Stored items:
A KEGG organism pathway
Organism: Sphingomonas lacunae (Prokaryotes > Bacteria > Alphaproteobacteria > Sphingomonas)

Reaction sequence 1:
Step 1: L-Serine <=> O-Acetyl-L-serine. L-Serine + Acetyl-CoA <=> O-Acetyl-L-serine + CoA (R00586, EC 2.3.1.30). Catalysed by serine O-acetyltransferase: GV829_08515.
Step 2: O-Acetyl-L-serine + Hydrogen sulfide => L-Cysteine. O-Acetyl-L-serine + Hydrogen sulfide <=> L-Cysteine + Acetate (R00897, EC 2.5.1.47). Catalysed by cysteine synthase: cysK (GV829_11940), GV829_13425.

Reaction sequence 2:
Step 1: L-Aspartate => 4-Phospho-L-aspartate. ATP + L-Aspartate <=> ADP + 4-Phospho-L-aspartate (R00480, EC 2.7.2.4). Catalysed by aspartate kinase: GV829_00890.
Step 2: 4-Phospho-L-aspartate => L-Aspartate 4-semialdehyde. L-Aspartate 4-semialdehyde + Orthophosphate + NADP+ <=> 4-Phospho-L-aspartate + NADPH + H+ (R02291, EC 1.2.1.11). Catalysed by aspartate-semialdehyde dehydrogenase: GV829_08700, GV829_11575.
Step 3: L-Aspartate 4-semialdehyde <=> L-Homoserine. L-Homoserine + NAD+ <=> L-Aspartate 4-semialdehyde + NADH + H+ (R01773, EC 1.1.1.3). Catalysed by homoserine dehydrogenase: GV829_08375. Alternatively: L-Homoserine + NADP+ <=> L-Aspartate 4-semialdehyde + NADPH + H+ (R01775, EC 1.1.1.3). Catalysed by homoserine dehydrogenase: GV829_08375.
Step 4: L-Homoserine <=> O-Succinyl-L-homoserine. Succinyl-CoA + L-Homoserine <=> CoA + O-Succinyl-L-homoserine (R01777, EC 2.3.1.46). Catalysed by homoserine O-acetyltransferase/O-succinyltransferase: GV829_04750.
Step 5: O-Succinyl-L-homoserine => L-Cystathionine. Reaction R03260. No gene of this genome is placed on this step.
Step 6: From the product of step 3: L-Homoserine => O-Phospho-L-homoserine. Reaction R01771. No gene of this genome is placed on this step.
Step 7: O-Phospho-L-homoserine => L-Cystathionine. Reaction R13363. No gene of this genome is placed on this step.
Step 8: L-Cystathionine => L-Homocysteine. L-Cystathionine + H2O <=> L-Homocysteine + Ammonia + Pyruvate (R01286, EC 4.4.1.13). Catalysed by cysteine-S-conjugate beta-lyase: metC (GV829_05790).
Step 9: L-Homocysteine => L-Methionine. 5-Methyltetrahydrofolate + L-Homocysteine <=> Tetrahydrofolate + L-Methionine (R00946, EC 2.1.1.13). Catalysed by 5-methyltetrahydrofolate--homocysteine methyltransferase: metH (GV829_01175), GV829_01180.

Reaction sequence 3:
Step 1: L-Methionine => S-Adenosyl-L-methionine. Orthophosphate + Diphosphate + S-Adenosyl-L-methionine <=> ATP + L-Methionine + H2O (R00177, EC 2.5.1.6). Catalysed by S-adenosylmethionine synthetase: GV829_07840.
Step 2: S-Adenosyl-L-methionine => S-Adenosyl-L-homocysteine. Reaction R04858. No gene of this genome is placed on this step.
Step 3: S-Adenosyl-L-homocysteine => L-Homocysteine. S-Adenosyl-L-homocysteine + H2O <=> Adenosine + L-Homocysteine (R00192, EC 3.13.2.1). Catalysed by adenosylhomocysteinase: GV829_11655.
Step 4: L-Serine + L-Homocysteine => L-Cystathionine. Reaction R01290. No gene of this genome is placed on this step.

Further reactions:
* 5'-Methylthioadenosine => 5-Methylthio-D-ribose. 5'-Methylthioadenosine + H2O <=> Adenine + 5-Methylthio-D-ribose (R01401, EC 3.2.2.9). Catalysed by adenosylhomocysteine nucleosidase: GV829_06765.
* 5'-Methylthioadenosine => S-Methyl-5-thio-D-ribose 1-phosphate. 5'-Methylthioadenosine + Orthophosphate <=> Adenine + S-Methyl-5-thio-D-ribose 1-phosphate (R01402, EC 2.4.2.28). Catalysed by purine-nucleoside/S-methyl-5'-thioadenosine phosphorylase / adenosine deaminase: pgeF (GV829_07450).
* S-Adenosyl-L-homocysteine => S-Ribosyl-L-homocysteine. S-Adenosyl-L-homocysteine + H2O <=> S-Ribosyl-L-homocysteine + Adenine (R00194, EC 3.2.2.9). Catalysed by adenosylhomocysteine nucleosidase: GV829_06765.
* L-Homoserine => O-Acetyl-L-homoserine. Acetyl-CoA + L-Homoserine <=> CoA + O-Acetyl-L-homoserine (R01776, EC 2.3.1.31). Catalysed by homoserine O-acetyltransferase/O-succinyltransferase: GV829_04750.
* 2-Oxobutanoate <=> (S)-2-Aminobutanoate. (S)-2-Aminobutanoate + 2-Oxoglutarate <=> 2-Oxobutanoate + L-Glutamate (R10991, EC 2.6.1.42). Catalysed by branched-chain amino acid aminotransferase: GV829_12215, GV829_02965.
* (S)-2-Aminobutanoate => gamma-L-Glutamyl-L-2-aminobutyrate. ATP + L-Glutamate + (S)-2-Aminobutanoate <=> ADP + Orthophosphate + gamma-L-Glutamyl-L-2-aminobutyrate (R10993, EC 6.3.2.2). Catalysed by glutamate---cysteine ligase: GV829_14010.
* gamma-L-Glutamyl-L-2-aminobutyrate => Ophthalmate. ATP + gamma-L-Glutamyl-L-2-aminobutyrate + Glycine <=> ADP + Orthophosphate + Ophthalmate (R10994, EC 6.3.2.3). Catalysed by glutathione synthase: gshB (GV829_08100).
* O-Succinyl-L-homoserine => L-Homocysteine. O-Succinyl-L-homoserine + Hydrogen sulfide <=> L-Homocysteine + Succinate (R01288, EC 2.5.1.-). Catalysed by O-succinylhomoserine sulfhydrylase: GV829_10745.
* L-Cysteine <=> Pyruvate. L-Cysteine + H2O <=> Hydrogen sulfide + Pyruvate + Ammonia (R00782, EC 4.4.1.13). Catalysed by cysteine-S-conjugate beta-lyase: metC.
* 3-Sulfino-L-alanine => 3-Sulfinylpyruvate. 3-Sulfino-L-alanine + 2-Oxoglutarate <=> 3-Sulfinylpyruvate + L-Glutamate (R02619, EC 2.6.1.1). Catalysed by aspartate aminotransferase: GV829_06385.
* Mercaptopyruvate => Pyruvate. Mercaptopyruvate + Thioredoxin <=> Hydrogen sulfide + Pyruvate + Thioredoxin disulfide (R03105, EC 2.8.1.2). Catalysed by thiosulfate/3-mercaptopyruvate sulfurtransferase: sseA (GV829_05795).
* L-Cysteine <=> Mercaptopyruvate. L-Cysteine + 2-Oxoglutarate <=> Mercaptopyruvate + Glutamate (R00896, EC 2.6.1.1). Catalysed by aspartate aminotransferase: GV829_06385.
* L-Cysteate <=> 3-Sulfopyruvate. L-Cysteate + 2-Oxoglutarate <=> 3-Sulfopyruvate + L-Glutamate (R02433, EC 2.6.1.1). Catalysed by aspartate aminotransferase: GV829_06385.
* L-Cystine => Thiocysteine. L-Cystine + H2O <=> Pyruvate + Ammonia + Thiocysteine (R02408, EC 4.4.1.13). Catalysed by cysteine-S-conjugate beta-lyase: metC.
* O-Phospho-L-serine <=> 3-Phosphonooxypyruvate. O-Phospho-L-serine + 2-Oxoglutarate <=> 3-Phosphonooxypyruvate + L-Glutamate (R04173, EC 2.6.1.52). Catalysed by phosphoserine aminotransferase: GV829_06280.
* 3-Phosphonooxypyruvate <=> 3-Phospho-D-glycerate. 3-Phospho-D-glycerate + NAD+ <=> 3-Phosphonooxypyruvate + NADH + H+ (R01513, EC 1.1.1.95). Catalysed by D-3-phosphoglycerate dehydrogenase / 2-oxoglutarate reductase: GV829_06275.
* O-Phospho-L-serine => L-Cysteine. O-Phospho-L-serine + Hydrogen sulfide <=> L-Cysteine + Orthophosphate (R07274, EC 2.5.1.47). Catalysed by cysteine synthase: cysK, GV829_13425.
* L-Methionine S-oxide => L-Methionine. L-Methionine + Thioredoxin disulfide + H2O <=> L-Methionine S-oxide + Thioredoxin (R02025, EC 1.8.4.14). Catalysed by L-methionine (R)-S-oxide reductase: GV829_08040.
* (2R)-3-Sulfolactate <=> 3-Sulfopyruvate. (2R)-3-Sulfolactate + NAD+ <=> 3-Sulfopyruvate + NADH + H+ (R07136, EC 1.1.1.37). Catalysed by malate dehydrogenase: mdh (GV829_01300).

Compounds on the map:
S-Adenosyl-L-methionine; S-Adenosyl-L-homocysteine; Pyruvate; L-Alanine; L-Aspartate; Glutathione; Sulfate; L-Serine; L-Methionine; Sulfite; L-Cysteine; 2-Oxobutanoate; L-Homocysteine; 5'-Methylthioadenosine; 3-Phospho-D-glycerate; L-Homoserine; Hydrogen sulfide; Methanethiol; L-Aspartate 4-semialdehyde; L-Cystine; L-Cysteate; 3-Sulfino-L-alanine; D-Cysteine; Mercaptopyruvate; O-Acetyl-L-serine; O-Phospho-L-serine; O-Acetyl-L-homoserine; O-Succinyl-L-homoserine; S-Adenosylmethioninamine; 4-Methylthio-2-oxobutanoic acid; 1-Aminocyclopropane-1-carboxylate; L-Homocystine; Thiocysteine; Dehydroalanine; L-Cystathionine; (S)-2-Aminobutanoate; L-Methionine S-oxide; 4-Phospho-L-aspartate; 5-Methylthio-D-ribose; N-Formylmethionine; 3-Phosphonooxypyruvate; S-Inosyl-L-homocysteine; S-Ribosyl-L-homocysteine; S-Methyl-5-thio-D-ribose 1-phosphate; S-Methyl-5-thio-D-ribulose 1-phosphate; Nicotianamine; Aminoacyl-L-methionine; S-Glutathionyl-L-cysteine; 3-Sulfinylpyruvate; 3-Sulfopyruvate; 3-Mercaptolactate; S-Sulfo-L-cysteine; Ethylene; 3-(Methylthio)propanoate; Sulfur dioxide; 1-Deoxy-D-xylulose 5-phosphate; HSO3-; (S)-3-Sulfolactate; (2R)-3-Sulfolactate; 1,2-Dihydroxy-5-(methylthio)pent-1-en-3-one; 2,3-Diketo-5-methylthiopentyl-1-phosphate; 2-Hydroxy-3-keto-5-methylthiopentenyl-1-phosphate; N-Acyl-L-homoserine lactone; 5'-S-Methyl-5'-thioinosine; gamma-L-Glutamyl-L-2-aminobutyrate; Ophthalmate; S-Methyl-1-thio-D-xylulose 5-phosphate

Name of this pathway: Cysteine and methionine metabolism - Sphingomonas lacunae
KEGG pathway slan00270
Class: Metabolism > Amino acid metabolism

Cysteine and methionine are sulfur-containing amino acids. Cysteine is synthesized from serine through different pathways in different organism groups. In bacteria and plants, cysteine is converted from serine (via acetylserine) by transfer of hydrogen sulfide. In animals, methionine-derived homocysteine is used as sulfur source and its condensation product with serine (cystathionine) is converted to cysteine. Cysteine is metabolized to pyruvate in multiple routes. Methionine is an essential amino acid, which animals cannot synthesize. In bacteria and plants, methionine is synthesized from aspartate. S-Adenosylmethionine (SAM), synthesized from methionine and ATP, is a methyl group donor in many important transfer reactions including DNA methylation for regulation of gene expression. SAM may also be used to regenerate methionine in the methionine salvage pathway.

Modules complete in this genome:
* Cysteine biosynthesis, serine => cysteine (M00021)

Related pathways:
* Glycolysis / Gluconeogenesis; Alanine, aspartate and glutamate metabolism; Glycine, serine and threonine metabolism; Valine, leucine and isoleucine biosynthesis; Taurine and hypotaurine metabolism; Glutathione metabolism; Pyruvate metabolism; Propanoate metabolism; Pantothenate and CoA biosynthesis; Terpenoid backbone biosynthesis; Sulfur metabolism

REQUIRED ACTION:
Filter the entries down to the lines that include the string "nucleosidase".

TASK ANSWER:
* 5'-Methylthioadenosine => 5-Methylthio-D-ribose. 5'-Methylthioadenosine + H2O <=> Adenine + 5-Methylthio-D-ribose (R01401, EC 3.2.2.9). Catalysed by adenosylhomocysteine nucleosidase: GV829_06765.
* S-Adenosyl-L-homocysteine => S-Ribosyl-L-homocysteine. S-Adenosyl-L-homocysteine + H2O <=> S-Ribosyl-L-homocysteine + Adenine (R00194, EC 3.2.2.9). Catalysed by adenosylhomocysteine nucleosidase: GV829_06765.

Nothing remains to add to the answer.